§ DATASET CONTENT
------

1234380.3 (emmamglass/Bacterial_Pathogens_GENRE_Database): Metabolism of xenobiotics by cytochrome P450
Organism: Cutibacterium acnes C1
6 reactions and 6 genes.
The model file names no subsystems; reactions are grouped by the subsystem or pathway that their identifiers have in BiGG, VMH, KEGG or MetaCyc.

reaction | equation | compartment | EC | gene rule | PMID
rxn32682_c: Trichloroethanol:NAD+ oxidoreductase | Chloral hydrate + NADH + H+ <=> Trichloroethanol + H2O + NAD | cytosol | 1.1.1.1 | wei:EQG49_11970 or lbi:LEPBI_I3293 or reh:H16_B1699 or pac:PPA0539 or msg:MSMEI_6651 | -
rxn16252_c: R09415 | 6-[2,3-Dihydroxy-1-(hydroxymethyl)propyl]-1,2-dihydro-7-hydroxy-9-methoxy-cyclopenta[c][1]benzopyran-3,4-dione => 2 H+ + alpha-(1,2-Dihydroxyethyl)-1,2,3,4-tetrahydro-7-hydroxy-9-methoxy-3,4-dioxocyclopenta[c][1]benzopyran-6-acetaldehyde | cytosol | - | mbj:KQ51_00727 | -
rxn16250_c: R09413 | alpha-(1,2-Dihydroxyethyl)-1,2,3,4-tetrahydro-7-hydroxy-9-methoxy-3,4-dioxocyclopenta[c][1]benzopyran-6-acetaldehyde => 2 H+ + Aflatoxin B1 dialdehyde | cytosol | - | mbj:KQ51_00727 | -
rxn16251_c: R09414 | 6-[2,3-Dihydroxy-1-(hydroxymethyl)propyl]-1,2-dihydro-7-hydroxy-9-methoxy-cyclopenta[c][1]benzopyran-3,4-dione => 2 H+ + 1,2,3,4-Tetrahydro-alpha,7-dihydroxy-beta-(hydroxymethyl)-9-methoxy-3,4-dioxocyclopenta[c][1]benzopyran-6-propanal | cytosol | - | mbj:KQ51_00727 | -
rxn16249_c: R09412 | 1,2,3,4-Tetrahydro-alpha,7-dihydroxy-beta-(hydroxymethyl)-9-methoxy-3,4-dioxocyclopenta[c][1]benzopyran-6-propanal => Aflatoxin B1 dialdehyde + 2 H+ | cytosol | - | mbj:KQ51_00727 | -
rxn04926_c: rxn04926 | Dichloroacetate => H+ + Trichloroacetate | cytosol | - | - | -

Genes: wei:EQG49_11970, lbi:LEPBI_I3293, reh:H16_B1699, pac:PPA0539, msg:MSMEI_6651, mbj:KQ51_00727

------

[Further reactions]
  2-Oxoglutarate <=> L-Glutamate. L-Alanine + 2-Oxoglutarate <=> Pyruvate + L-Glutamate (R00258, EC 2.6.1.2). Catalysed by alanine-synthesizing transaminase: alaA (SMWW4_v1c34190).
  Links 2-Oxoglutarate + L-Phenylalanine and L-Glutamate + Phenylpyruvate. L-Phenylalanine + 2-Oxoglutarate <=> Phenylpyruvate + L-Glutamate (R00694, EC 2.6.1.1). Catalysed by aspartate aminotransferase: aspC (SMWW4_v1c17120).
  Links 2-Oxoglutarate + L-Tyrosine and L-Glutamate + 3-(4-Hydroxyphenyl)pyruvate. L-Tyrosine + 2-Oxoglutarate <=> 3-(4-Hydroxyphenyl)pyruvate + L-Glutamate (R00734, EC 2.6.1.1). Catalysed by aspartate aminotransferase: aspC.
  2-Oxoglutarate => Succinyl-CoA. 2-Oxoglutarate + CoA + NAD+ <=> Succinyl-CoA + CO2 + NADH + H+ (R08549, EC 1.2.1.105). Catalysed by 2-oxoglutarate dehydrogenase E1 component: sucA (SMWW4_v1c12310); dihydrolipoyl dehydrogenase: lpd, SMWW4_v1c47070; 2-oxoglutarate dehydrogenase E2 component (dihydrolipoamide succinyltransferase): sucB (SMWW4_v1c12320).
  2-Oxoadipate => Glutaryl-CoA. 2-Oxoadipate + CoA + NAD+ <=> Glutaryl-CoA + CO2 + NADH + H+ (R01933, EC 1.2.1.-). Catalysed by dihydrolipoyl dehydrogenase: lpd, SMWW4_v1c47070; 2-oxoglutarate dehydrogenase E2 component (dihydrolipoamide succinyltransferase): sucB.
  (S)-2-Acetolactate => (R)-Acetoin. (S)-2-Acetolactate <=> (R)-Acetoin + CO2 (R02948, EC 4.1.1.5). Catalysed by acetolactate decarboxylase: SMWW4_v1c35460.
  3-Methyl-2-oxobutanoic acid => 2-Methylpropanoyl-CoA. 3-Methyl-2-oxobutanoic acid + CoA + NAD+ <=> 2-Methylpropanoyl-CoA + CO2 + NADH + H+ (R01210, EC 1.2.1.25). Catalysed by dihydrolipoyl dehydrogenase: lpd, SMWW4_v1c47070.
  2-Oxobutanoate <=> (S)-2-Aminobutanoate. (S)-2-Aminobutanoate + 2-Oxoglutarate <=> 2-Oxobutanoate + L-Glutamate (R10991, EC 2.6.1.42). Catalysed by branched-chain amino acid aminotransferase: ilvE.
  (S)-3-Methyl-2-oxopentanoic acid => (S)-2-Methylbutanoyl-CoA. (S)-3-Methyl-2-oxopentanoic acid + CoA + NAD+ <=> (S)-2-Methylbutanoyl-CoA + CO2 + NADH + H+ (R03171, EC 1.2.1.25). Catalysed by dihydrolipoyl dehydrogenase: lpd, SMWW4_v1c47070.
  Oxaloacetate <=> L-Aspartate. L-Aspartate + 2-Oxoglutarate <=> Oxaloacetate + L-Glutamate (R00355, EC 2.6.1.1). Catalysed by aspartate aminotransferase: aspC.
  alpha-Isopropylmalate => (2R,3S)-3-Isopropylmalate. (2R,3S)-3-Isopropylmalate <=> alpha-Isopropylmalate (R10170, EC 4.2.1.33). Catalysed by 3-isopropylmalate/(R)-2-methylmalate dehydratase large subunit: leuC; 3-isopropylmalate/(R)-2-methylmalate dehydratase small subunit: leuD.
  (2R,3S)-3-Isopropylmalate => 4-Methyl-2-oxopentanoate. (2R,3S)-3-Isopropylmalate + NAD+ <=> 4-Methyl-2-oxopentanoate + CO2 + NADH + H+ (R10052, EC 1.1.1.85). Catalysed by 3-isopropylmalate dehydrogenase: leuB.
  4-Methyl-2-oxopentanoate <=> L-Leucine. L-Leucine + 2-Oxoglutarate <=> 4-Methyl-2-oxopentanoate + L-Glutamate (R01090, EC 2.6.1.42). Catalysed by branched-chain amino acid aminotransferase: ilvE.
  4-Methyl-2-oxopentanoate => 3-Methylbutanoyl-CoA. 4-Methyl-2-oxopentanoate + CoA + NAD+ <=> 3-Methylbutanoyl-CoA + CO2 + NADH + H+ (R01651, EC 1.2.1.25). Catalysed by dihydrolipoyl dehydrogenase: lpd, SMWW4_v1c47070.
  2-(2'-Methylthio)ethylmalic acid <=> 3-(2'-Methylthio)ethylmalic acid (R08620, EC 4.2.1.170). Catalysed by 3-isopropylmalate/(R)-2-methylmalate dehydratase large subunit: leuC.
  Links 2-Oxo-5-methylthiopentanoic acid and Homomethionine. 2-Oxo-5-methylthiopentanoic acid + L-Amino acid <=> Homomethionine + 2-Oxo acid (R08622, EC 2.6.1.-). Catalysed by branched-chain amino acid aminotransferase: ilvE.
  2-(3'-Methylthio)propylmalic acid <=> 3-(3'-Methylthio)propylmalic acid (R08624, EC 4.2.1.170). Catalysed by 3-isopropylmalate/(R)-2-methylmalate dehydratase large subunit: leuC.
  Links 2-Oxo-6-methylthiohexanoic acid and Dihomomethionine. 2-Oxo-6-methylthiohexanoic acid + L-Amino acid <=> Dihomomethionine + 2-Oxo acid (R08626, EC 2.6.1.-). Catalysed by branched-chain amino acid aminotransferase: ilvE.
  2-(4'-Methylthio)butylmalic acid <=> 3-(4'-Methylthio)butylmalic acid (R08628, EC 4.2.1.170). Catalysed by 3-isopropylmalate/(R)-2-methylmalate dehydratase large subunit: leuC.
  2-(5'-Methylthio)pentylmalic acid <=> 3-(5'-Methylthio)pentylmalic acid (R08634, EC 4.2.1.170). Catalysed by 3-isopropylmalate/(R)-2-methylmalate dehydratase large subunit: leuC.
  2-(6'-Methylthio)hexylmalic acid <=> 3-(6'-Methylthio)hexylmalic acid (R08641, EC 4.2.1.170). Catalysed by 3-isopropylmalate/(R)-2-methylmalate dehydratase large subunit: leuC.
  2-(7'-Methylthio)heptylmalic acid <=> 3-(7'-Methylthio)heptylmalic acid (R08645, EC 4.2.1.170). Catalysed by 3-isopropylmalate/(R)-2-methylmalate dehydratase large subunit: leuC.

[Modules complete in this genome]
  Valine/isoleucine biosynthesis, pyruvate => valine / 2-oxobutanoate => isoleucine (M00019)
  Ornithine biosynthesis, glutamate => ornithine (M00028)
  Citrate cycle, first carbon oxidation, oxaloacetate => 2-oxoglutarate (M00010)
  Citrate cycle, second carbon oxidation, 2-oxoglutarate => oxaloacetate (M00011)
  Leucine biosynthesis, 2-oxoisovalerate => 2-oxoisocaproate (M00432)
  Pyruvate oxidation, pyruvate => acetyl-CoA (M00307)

------

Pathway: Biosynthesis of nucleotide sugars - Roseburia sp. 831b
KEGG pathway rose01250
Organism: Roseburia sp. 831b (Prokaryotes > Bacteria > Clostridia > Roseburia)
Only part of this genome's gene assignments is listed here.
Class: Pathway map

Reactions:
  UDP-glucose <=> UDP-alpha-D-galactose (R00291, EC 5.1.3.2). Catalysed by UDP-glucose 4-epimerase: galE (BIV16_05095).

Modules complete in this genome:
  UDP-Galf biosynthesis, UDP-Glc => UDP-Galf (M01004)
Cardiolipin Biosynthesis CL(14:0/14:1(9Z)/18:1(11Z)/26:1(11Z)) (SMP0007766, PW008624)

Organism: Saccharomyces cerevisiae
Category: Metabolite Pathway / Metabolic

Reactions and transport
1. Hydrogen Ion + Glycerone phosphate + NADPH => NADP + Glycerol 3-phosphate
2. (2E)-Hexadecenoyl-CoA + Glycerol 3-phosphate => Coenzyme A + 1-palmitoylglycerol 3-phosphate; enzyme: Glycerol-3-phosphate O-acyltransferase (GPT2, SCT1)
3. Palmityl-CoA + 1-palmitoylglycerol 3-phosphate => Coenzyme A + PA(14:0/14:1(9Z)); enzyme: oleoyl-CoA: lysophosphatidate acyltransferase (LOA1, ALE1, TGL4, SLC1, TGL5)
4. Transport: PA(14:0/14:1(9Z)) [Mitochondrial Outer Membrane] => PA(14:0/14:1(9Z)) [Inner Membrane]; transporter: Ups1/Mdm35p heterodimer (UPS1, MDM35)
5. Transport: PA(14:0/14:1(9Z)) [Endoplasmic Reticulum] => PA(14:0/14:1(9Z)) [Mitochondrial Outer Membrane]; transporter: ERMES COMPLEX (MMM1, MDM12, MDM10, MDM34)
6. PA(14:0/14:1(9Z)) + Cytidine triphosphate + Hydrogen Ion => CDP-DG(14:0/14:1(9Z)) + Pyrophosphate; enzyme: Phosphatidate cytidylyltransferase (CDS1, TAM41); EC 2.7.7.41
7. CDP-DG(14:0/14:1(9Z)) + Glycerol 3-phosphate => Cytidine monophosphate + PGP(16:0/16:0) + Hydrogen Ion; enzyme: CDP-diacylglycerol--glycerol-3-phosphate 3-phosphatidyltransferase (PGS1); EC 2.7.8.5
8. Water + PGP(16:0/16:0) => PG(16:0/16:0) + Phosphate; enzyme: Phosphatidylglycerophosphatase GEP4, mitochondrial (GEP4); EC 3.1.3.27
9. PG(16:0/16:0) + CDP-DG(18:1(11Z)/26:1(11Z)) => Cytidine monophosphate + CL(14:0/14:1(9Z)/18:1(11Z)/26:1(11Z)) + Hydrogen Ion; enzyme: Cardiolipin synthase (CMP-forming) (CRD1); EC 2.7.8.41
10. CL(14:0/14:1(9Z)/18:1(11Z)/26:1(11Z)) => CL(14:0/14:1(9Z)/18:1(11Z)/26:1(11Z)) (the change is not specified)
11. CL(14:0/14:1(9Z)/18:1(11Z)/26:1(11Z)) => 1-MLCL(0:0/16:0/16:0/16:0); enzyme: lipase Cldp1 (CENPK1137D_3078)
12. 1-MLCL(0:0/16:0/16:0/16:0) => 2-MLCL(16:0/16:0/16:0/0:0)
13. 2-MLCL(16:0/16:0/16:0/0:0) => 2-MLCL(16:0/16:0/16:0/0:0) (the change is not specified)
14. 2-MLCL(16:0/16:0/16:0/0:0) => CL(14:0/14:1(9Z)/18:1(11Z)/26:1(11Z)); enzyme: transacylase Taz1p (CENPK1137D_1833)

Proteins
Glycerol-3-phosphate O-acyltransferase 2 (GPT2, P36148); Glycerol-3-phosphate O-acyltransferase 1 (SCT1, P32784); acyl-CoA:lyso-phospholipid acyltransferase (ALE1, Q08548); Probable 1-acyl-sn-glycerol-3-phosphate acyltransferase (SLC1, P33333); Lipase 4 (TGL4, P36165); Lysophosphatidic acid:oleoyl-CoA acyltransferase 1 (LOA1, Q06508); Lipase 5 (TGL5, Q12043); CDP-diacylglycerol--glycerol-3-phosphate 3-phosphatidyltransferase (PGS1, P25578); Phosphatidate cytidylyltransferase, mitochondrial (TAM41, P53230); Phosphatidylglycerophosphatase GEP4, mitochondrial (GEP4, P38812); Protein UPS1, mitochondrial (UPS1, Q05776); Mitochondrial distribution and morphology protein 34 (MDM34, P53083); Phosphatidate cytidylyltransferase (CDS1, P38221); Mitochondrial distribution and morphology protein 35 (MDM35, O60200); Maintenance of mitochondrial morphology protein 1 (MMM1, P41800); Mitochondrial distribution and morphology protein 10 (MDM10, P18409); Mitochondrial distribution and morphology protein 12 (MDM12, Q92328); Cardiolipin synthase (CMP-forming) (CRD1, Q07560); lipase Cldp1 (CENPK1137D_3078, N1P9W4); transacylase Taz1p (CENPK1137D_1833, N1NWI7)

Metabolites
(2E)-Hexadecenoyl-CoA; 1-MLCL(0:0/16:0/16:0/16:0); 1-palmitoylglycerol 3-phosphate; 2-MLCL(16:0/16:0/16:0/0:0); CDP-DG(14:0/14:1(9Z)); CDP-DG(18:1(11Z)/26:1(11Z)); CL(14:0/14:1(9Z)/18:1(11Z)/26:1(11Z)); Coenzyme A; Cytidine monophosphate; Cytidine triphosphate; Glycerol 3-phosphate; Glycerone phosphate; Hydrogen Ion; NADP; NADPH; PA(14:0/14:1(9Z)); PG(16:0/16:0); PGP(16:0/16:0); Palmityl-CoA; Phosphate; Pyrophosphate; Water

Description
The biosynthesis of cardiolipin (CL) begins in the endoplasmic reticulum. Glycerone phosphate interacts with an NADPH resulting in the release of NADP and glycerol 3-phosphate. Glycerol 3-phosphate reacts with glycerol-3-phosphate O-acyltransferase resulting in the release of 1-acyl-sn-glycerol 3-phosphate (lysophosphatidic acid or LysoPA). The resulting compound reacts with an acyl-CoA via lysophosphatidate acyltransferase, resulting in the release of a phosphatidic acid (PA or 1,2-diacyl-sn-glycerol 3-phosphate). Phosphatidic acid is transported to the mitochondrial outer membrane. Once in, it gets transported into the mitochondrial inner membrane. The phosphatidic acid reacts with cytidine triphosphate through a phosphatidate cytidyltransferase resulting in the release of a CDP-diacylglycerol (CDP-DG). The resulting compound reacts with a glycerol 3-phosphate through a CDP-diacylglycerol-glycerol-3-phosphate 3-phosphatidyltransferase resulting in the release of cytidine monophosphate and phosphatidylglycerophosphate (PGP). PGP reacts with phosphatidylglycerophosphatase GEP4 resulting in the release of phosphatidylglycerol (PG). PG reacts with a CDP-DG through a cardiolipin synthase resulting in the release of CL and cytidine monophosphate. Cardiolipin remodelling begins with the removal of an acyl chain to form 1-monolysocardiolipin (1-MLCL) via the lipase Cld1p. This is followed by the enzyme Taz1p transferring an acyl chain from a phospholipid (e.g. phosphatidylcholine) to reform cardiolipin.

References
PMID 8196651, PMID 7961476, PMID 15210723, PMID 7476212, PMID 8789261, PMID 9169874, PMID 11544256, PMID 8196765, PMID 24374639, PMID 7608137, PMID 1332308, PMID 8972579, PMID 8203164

------

§ YOUR TASK
Only one stretch of the records above is wanted: the lines between the one holding "KEGG pathway rose01250" and the one holding "6. PA(14:0/14:1(9Z)) +", inclusive, reproduced exactly.

§ WRITTEN ANSWER
KEGG pathway rose01250
Organism: Roseburia sp. 831b (Prokaryotes > Bacteria > Clostridia > Roseburia)
Only part of this genome's gene assignments is listed here.
Class: Pathway map

Reactions:
  UDP-glucose <=> UDP-alpha-D-galactose (R00291, EC 5.1.3.2). Catalysed by UDP-glucose 4-epimerase: galE (BIV16_05095).

Modules complete in this genome:
  UDP-Galf biosynthesis, UDP-Glc => UDP-Galf (M01004)
Cardiolipin Biosynthesis CL(14:0/14:1(9Z)/18:1(11Z)/26:1(11Z)) (SMP0007766, PW008624)

Organism: Saccharomyces cerevisiae
Category: Metabolite Pathway / Metabolic

Reactions and transport
1. Hydrogen Ion + Glycerone phosphate + NADPH => NADP + Glycerol 3-phosphate
2. (2E)-Hexadecenoyl-CoA + Glycerol 3-phosphate => Coenzyme A + 1-palmitoylglycerol 3-phosphate; enzyme: Glycerol-3-phosphate O-acyltransferase (GPT2, SCT1)
3. Palmityl-CoA + 1-palmitoylglycerol 3-phosphate => Coenzyme A + PA(14:0/14:1(9Z)); enzyme: oleoyl-CoA: lysophosphatidate acyltransferase (LOA1, ALE1, TGL4, SLC1, TGL5)
4. Transport: PA(14:0/14:1(9Z)) [Mitochondrial Outer Membrane] => PA(14:0/14:1(9Z)) [Inner Membrane]; transporter: Ups1/Mdm35p heterodimer (UPS1, MDM35)
5. Transport: PA(14:0/14:1(9Z)) [Endoplasmic Reticulum] => PA(14:0/14:1(9Z)) [Mitochondrial Outer Membrane]; transporter: ERMES COMPLEX (MMM1, MDM12, MDM10, MDM34)
6. PA(14:0/14:1(9Z)) + Cytidine triphosphate + Hydrogen Ion => CDP-DG(14:0/14:1(9Z)) + Pyrophosphate; enzyme: Phosphatidate cytidylyltransferase (CDS1, TAM41); EC 2.7.7.41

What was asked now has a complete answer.